L'étendue des réformes économiques, financières, monétaires, administratives, fiscales et sociales prévues conditionne l'octroi de l'aide. Elle révèle par ailleurs l'ampleur des lacunes et des retards accumulés dans tous ces domaines. La mauvaise gouvernance en est l'une des causes, mais les principales tiennent, selon le document, à l'instabilité politique et sécuritaire qui a prévalu depuis la guerre civile de quinze ans (1975-1990), malgré quelques éclaircies. Le coût de la guerre de l'été 2006 entre Israël et le Hezbollah - 2,8 milliards de dollars pour les pertes directes et 2,2 milliards de pertes indirectes - a grevé davantage encore les finances publiques déjà lourdement déficitaires.

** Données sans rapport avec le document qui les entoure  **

# A549 PFI-1 100NM 24H

Organism: Homo sapiens
Source: Enrichr library Sciplex Drug Perturbation Signatures 2025
Set type: genes differentially expressed after treatment with a drug or compound
Resource: https://jaspar.elixir.no/

Up-regulated or higher (499):
ABHD12, ACACA, ACADVL, ACAP2, ACOT9, ACSL3, ACTG1, ADAM17, ADGRG6, ADNP, AFTPH, AGR2, AHCTF1, AKR1B10, AKR1C1, AKR1C2, AKR1C3, ALDH1A1, ALDH3A1, ALG3, AMBRA1, ANAPC16, ANO10, ANXA7, AP2M1,
AP2S1, APLP2, APRT, AREG, ARFGEF1, ARHGAP17, ARID1A, ARL13B, ARL3, ATAD2B, ATF7IP2, ATM, ATP1B1, ATP2B1, ATP5F1C, ATP8B1, AURKA, AUTS2, AVEN, BAZ1A, BAZ1B, BCKDHB, BCL11B, BCL2L1, BICRAL,
BLM, BLOC1S1, BLTP2, BORCS5, BPTF, BRCA1, BTBD7, CA12, CALM1, CAMK2G, CAND1, CANX, CAVIN1, CBX5, CCDC88A, CCNF, CCNY, CCT4, CD151, CD2AP, CD81, CDC16, CDC42BPA, CDK6, CELF1,
CEMIP2, CENPE, CEP128, CEP152, CHD9, CHKA, CHORDC1, CIZ1, CKAP4, CKAP5, CLPTM1, CLPX, CNKSR3, CORO1C, COX15, COX7C, COXFA4, CREBBP, CRK, CRTAP, CSE1L, CTSD, DCBLD2, DDX50, DEK,
DENND4C, DEPDC1B, DERA, DERL2, DESI2, DHX29, DIAPH3, DIS3L, DLGAP3, DNA2, DRAP1, DSPP, DST, DTD1, DYNC1LI1, ECE1, EDEM3, EIF1, EIF2B4, EIF3B, EIF3K, EIF4G1, ELOC, ELOVL5, ELP2,
EMC10, EMSY, ENAH, ENOSF1, EPB41L3, ERBIN, ERC2, EREG, ESCO1, ESF1, ETV4, EXOC4, EXTL3, EYA4, FAF2, FANCM, FARP1, FARP2, FARSA, FARSB, FASN, FAT1, FBXO11, FBXW7, FDFT1,
FDPS, FGFR1OP2, FILIP1, FLNB, FNBP1L, FTH1, FTL, FUT8, G6PC3, GABRB3, GAN, GAPDH, GART, GCNT2, GDE1, GDI2, GEMIN5, GIGYF2, GJA1, GPATCH8, GPHN, GPR39, GPX2, GSPT1, GSTP1,
GTF2E2, HACD2, HDAC1, HEATR5A, HERC2, HJURP, HM13, HNRNPA2B1, HOMER2, HP1BP3, HSP90AA1, HSP90AB1, HSP90B1, HSPA4, IARS1, IGF1R, IGFBP6, IGSF3, IKBIP, IL17RA, ILF3, IMMP2L, IPO9, IQGAP1, IQGAP2,
IRF2, IRF2BP2, ITFG1, ITGB1, KARS1, KAT6A, KATNBL1, KIF11, KIF20B, KIF2A, KIF4A, KMT2A, KMT2D, KPNA4, KRT18, KRT8, KSR1, LAMA5, LARP4B, LBR, LCLAT1, LDHA, LDLR, LGALS12, LMBR1,
LOC112694756, LRP10, LSM14A, LXN, LYN, MAP3K20, MAP7, MAPK10, MAPKAP1, MARCHF7, MARCKS, MBD4, MBOAT7, MCU, MDN1, MED13L, MEGF8, METTL23, MGAT5, MGST1, MICAL3, MICU1, MKI67, MLEC, MORF4L2,
MPC2, MSL1, MTDH, MTERF3, MTPN, MUC5AC, MYADM, MYH9, MYL12A, MYO1B, MYO5C, MYO9B, NACA, NCAPD2, NCAPG2, NCOR1, NCOR2, NDUFS1, NEDD4L, NEIL3, NETO2, NFIB, NOP14, NOP58, NOTCH3,
NR3C1, NRF1, NRG2, NSD2, NSMAF, NSMCE2, NT5DC1, NUP214, NUP93, NUSAP1, OAZ1, OSBP, OSBPL8, P3H4, PALS2, PAPOLA, PARD6B, PARVB, PBX1, PBX3, PCGF5, PDCD6IP, PDE4B, PDE7B, PDIA6,
PFDN1, PFN1, PHACTR4, PHF14, PHGDH, PIGF, PIK3C2A, PKM, PLS3, PM20D1, POLR1A, POLR1B, POLR2A, POLR2L, PON2, PPP1CA, PPP1CB, PPP6R3, PRAG1, PRDX5, PRKD3, PRKDC, PRP4K, PRPF31, PRR11,
PRRC2C, PRSS23, PRSS3, PSMB7, PSMC5, PSPC1, PTMA, PTRH2, RAB10, RAB11A, RAB11FIP3, RAB35, RABL6, RANBP17, RAP1A, RAP1GAP, RBM25, RBM39, RBM6, RHOA, RHOF, RNF10, RPAIN, RPL12, RPL15,
RPL3, RPLP0, RPLP1, RPN1, RPN2, RPRD1A, RPS15, RPS16, RPS2, RPS3, RSF1, RSRC1, RTF2, RTN3, RTN4, S100A10, S100A6, SACK1D, SAE1, SAP30BP, SASH1, SCARB1, SCD, SEC31A, SEC61A1,
SEMA4B, SENP1, SEPTIN7, SERBP1, SERPINE1, SETBP1, SF3B2, SGO2, SH3BGRL, SIK3, SKIL, SLAIN2, SLC31A1, SLC37A3, SLC38A1, SLC38A10, SLC45A4, SLC4A4, SLC7A11, SLC7A7, SLF2, SLIT3, SLK, SMARCC1, SMC4,
SMURF1, SMURF2, SMYD3, SNRPB, SNX6, SOAT1, SOCS6, SOS1, SPATA17, SPICE1, SPPL3, SPTBN1, SPTLC2, SQLE, SRGAP2B, SRP54, SRPK2, SSR4, ST6GAL2, STAG2, STAM2, STARD7, STAT1, STAT3, STIM1,
STK24, STMN1, SUB1, SUCO, SUMF2, SYMPK, SYNGAP1, SYNGR2, SYNJ2BP, TACC3, TAF2, TBC1D5, TCF20, TENM3, TMBIM6, TMED4, TMEM131, TMEM181, TMEM245, TMPO, TMSB10, TNFRSF21, TNKS, TOB2, TOMM70,
TOP2A, TOR1AIP2, TPI1, TPM3, TPM4, TRAM2, TRAPPC8, TRIM66, TRIP11, TUBB, UBA2, UBAP2, UBE2E1, UBE2Q2, UBQLN1, UBTF, UCHL1, UGGT1, UNKL, USP37, UVRAG, VASP, VGLL4, VPS4A, WDR35,
WDR44, WDR70, WWC1, WWOX, WWP1, WWTR1, XPO1, XRCC2, YY1, ZBTB35, ZBTB38, ZCCHC2, ZCCHC7, ZFAND5, ZFP36L1, ZMYND8, ZNF107, ZNF277, ZNF280D, ZNF518A, ZNF618, ZNF638, ZNF800, ZNFX1

Down-regulated or lower (500):
AARS1, ABCC1, ABCC2, ABCC3, ABCC4, ABHD2, ABL2, ABR, ABTB3, ACYP2, ADGRE5, AGAP1, AGO3, AHCYL2, AHDC1, AHI1, AHNAK2, AK1, AKAP13, AKR1A1, AKT3, ALCAM, ANK3, ANKRD11, ANKRD17,
ANXA1, AOPEP, AP1G1, APP, APPBP2, APPL2, AQR, ARHGAP12, ARHGAP24, ARHGAP26, ARHGAP44, ARHGEF28, ARID4B, ARL15, ARL6IP5, ASAP1, ASCC3, ATG5, ATL3, ATOSA, ATP1B3, ATRN, AUH, BABAM2, BAIAP2L1,
BCAS1, BCAS3, BCAT2, BHLHE40, BICC1, BIRC6, BTAF1, CALU, CAMK1D, CAPZA2, CARHSP1, CARNMT1, CCAR1, CCDC57, CD109, CD63, CDC25C, CDH17, CDK12, CDK7, CEACAM19, CELSR1, CEP112, CERS6, CHD1,
CHST11, CHSY1, CLEC16A, CLIP2, CMIP, CMTM8, CNOT4, CNOT6, CNTN1, CNTNAP3B, COG5, COL4A5, COP1, CP, CPEB2, CPLX2, CPNE4, CPPED1, CRIM1, CRTAC1, CRTC3, CRY1, CSGALNACT1, CSNK1G1, CSTPP1,
CTBP2, CTPS1, CUX1, CXADR, CYB5B, CYP24A1, DBT, DENND1A, DENND4A, DENND5B, DHCR7, DHX32, DHX34, DIXDC1, DLG1, DNAH14, DOCK5, DPEP2, DTX2, DUSP4, DYNC1H1, DYNC2I1, EEIG1, EFNA5, EFTUD2,
EGLN1, EIF2AK2, EIF5, EIF5B, ELF2, ELL2, ELMO1, EML4, ENO1, EPAS1, EPB41L1, EPHX1, EPS8, ESYT2, ETV6, EXT1, FAF1, FAM107B, FAM193A, FBXO22, FCGBP, FCHSD2, FER, FGD6, FGFR1,
FGL1, FN1, FNBP4, FNDC3B, FOXM1, FRAS1, FRMD3, GALNT15, GAREM1, GATAD2B, GCC2, GCLC, GFPT1, GLIS3, GLS2, GPATCH4, GPBP1, GPCPD1, GRAMD1B, GULP1, GXYLT1, HADHA, HDAC8, HDGFL3, HDLBP,
HECW1, HELZ, HERC4, HIP1, HNRNPM, HPGD, IGSF1, IL15, ILF2, IPO11, IPO7, IRS2, ITGB5, KANSL1, KDELR1, KDM4C, KHDC4, KIFC3, KLF13, KLHL22, KRR1, KRT81, KYNU, LAMB1, LARGE1,
LGR4, LIMCH1, LIN9, LIPH, LPAR1, LPGAT1, LRMDA, LRRC23, LRRK1, LTBP1, MACROD2, MAGI2, MAML3, MAP1B, MAPK14, MAPK1IP1L, MAST4, MBTD1, MCPH1, MDM2, MED13, MEF2A, MESD, METTL16, MINDY2,
MITF, MKLN1, MLLT3, MLPH, MON2, MPG, MPRIP, MPZ, MRPL13, MSI2, MTA3, MTHFD1L, MTUS1, MYCBP2, MYLK, MYO10, MYO18A, MYO1D, MYO1E, MYO9A, MYOF, NBPF15, NCEH1, NCOA1, NCOA3,
NDUFAF6, NEDD4, NEK7, NELFB, NEO1, NF1, NFAT5, NFATC3, NFKB1, NFX1, NHSL1, NINL, NOSTRIN, NPAS2, NPEPPS, NRG1, NSUN6, NT5C2, NTN4, NUAK2, NUBPL, NUP35, NUP42, NUP88, NVL,
ODR4, OLA1, OPHN1, OSBPL1A, OSGIN2, OXSR1, PACS1, PACSIN2, PALLD, PAPPA, PAPSS2, PARD3, PARD3B, PARP4, PCDH9, PCNX2, PCNX4, PDE10A, PDE3A, PDE8A, PDGFD, PDLIM1, PEAK1, PHC3, PHIP,
PIAS1, PIK3CB, PLCB1, PLEKHA5, PLK2, PLPP1, PMEPA1, POLR3A, POU2F1, PPIB, PPM1B, PPP1R12B, PPP1R21, PPP2R5C, PPP3CA, PRG2, PRKAG1, PRKCA, PRKCE, PRKCSH, PROC, PRPF40A, PSD3, PSMD1, PTER,
PTGR1, PTK2, PTOV1, PTPRF, PTPRM, PUM2, QSER1, R3HDM1, RAB3B, RAB7A, RABGAP1, RACK1, RALA, RALGAPA1, RALGAPA2, RAP1B, RARRES1, RBFOX3, RBM20, RBM47, RBMS1, RBMX, RC3H2, RDH11, RDX,
RFX3, RGS20, RHPN2, RICTOR, RIN2, RMND5A, RNF111, RNF130, RNF19A, RNF213, RNF38, RNLS, ROBO1, RORA, RPL10A, RPL23, RPL29, RPS11, RPS8, RPSA, RSU1, SCFD2, SEM1, SEMA3A, SENP6,
SEPTIN6, SFTPA2, SGMS1, SH3D19, SH3PXD2A, SHANK2, SHMT1, SIN3A, SIPA1L3, SLC22A23, SLC25A12, SLC25A26, SLC25A43, SLC35B4, SLC39A11, SLC41A2, SLMAP, SLX4IP, SMAD2, SMARCC2, SMG6, SND1, SNRNP200, SNX14, SNX29,
SON, SPATA6L, SQSTM1, SREBF2, SRRM2, SSH1, STAT6, SVIL, SWAP70, SYNE1, SYT1, TACC1, TACC2, TALDO1, TAMM41, TANC2, TAOK1, TASOR, TASP1, TBC1D16, TBC1D8, TBCD, TCF7L2, TCOF1, TCP11L1,
TESC, TET3, TFCP2, TFPI, TFPI2, TGFBR3, THOC2, THSD4, TJP1, TKT, TM4SF4, TM9SF3, TMC5, TMCC1, TMEM161B, TMEM51, TMEM65, TMEM97, TMOD3, TMTC2, TNPO1, TNRC6A, TOGARAM1, TOM1L2, TP53BP1,
TP53BP2, TPX2, TTC17, TTC28, TUFM, TULP4, TUT4, TXLNG, UBASH3B, UBC, UBE2D2, UBE2D3, UBE2O, UBL4A, UBR4, UBXN4, UEVLD, USP3, USP36, USP47, VCAN, VCL, VEZT, VIM, VMP1,
VPS53, VSIG10, VWA8, WASF2, WASL, WDFY3, XPR1, XRCC4, YIPF4, ZBTB20, ZC3H3, ZFP36L2, ZFYVE9, ZHX2, ZMYM2, ZMYM4, ZMYM5, ZNF146, ZNF254, ZNF532, ZNF652, ZNRF3, ZSWIM7, ZXDC, ZZZ3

La paralysie des institutions de l'Etat depuis près de deux mois, consécutive au conflit aigu qui oppose la majorité à l'opposition constitue un sérieux handicap à la mise en oeuvre de ce programme. La "légitimité constitutionnelle" du gouvernement et de tous ses actes et décisions est contestée par l'opposition depuis la démission, en novembre 2006, des cinq ministres qui représentaient la communauté chiite.
Par ailleurs, le président du Parlement, Nabih Berri, étant l'une des principales figures de l'opposition, le risque est quasi certain qu'il refusera de réunir la Chambre des députés pour l'adoption des nouvelles législations requises pour au moins une partie des réformes envisagées. Cette crise intérieure jette une ombre sur la réunion, à la date prévue, de la conférence des donateurs.
UN RATIO DE 180 % DU PIB
Le principal "point de vulnérabilité de l'économie libanaise", selon les termes du document, est la dette publique. D'un montant de 40,6 milliards de dollars fin 2006 (30,8 milliards d'euros), cet endettement représente aujourd'hui 180 % du produit intérieur brut (PIB) du Liban. Le plan de réformes initialement envisagé a dû être révisé après la guerre de l'été 2006.
Dans le meilleur des cas, c'est-à-dire dans l'hypothèse d'une mise en oeuvre des réformes prévues dans tous les domaines et du maintien du pays à l'abri de toute nouvelle secousse, le ratio de la dette au PIB serait ramené à 145 % en 2010. Les réformes conduiront à une réduction significative des déficits budgétaires, mais ne suffiront pas pour ramener le ratio de la dette à un niveau viable.
Aussi, le gouvernement souhaite-t-il obtenir des dons et des prêts à très bas taux d'intérêt (3 % à 4 %) étalés sur quinze ans, étant entendu, selon le document, que toute augmentation d'un point du taux de croissance se traduirait par une chute de 1,5 % du ratio de la dette au PIB. Le gouvernement prévoit une croissance de 4 % à 5 % en 2007 et entend la maintenir au cours des cinq prochaines années.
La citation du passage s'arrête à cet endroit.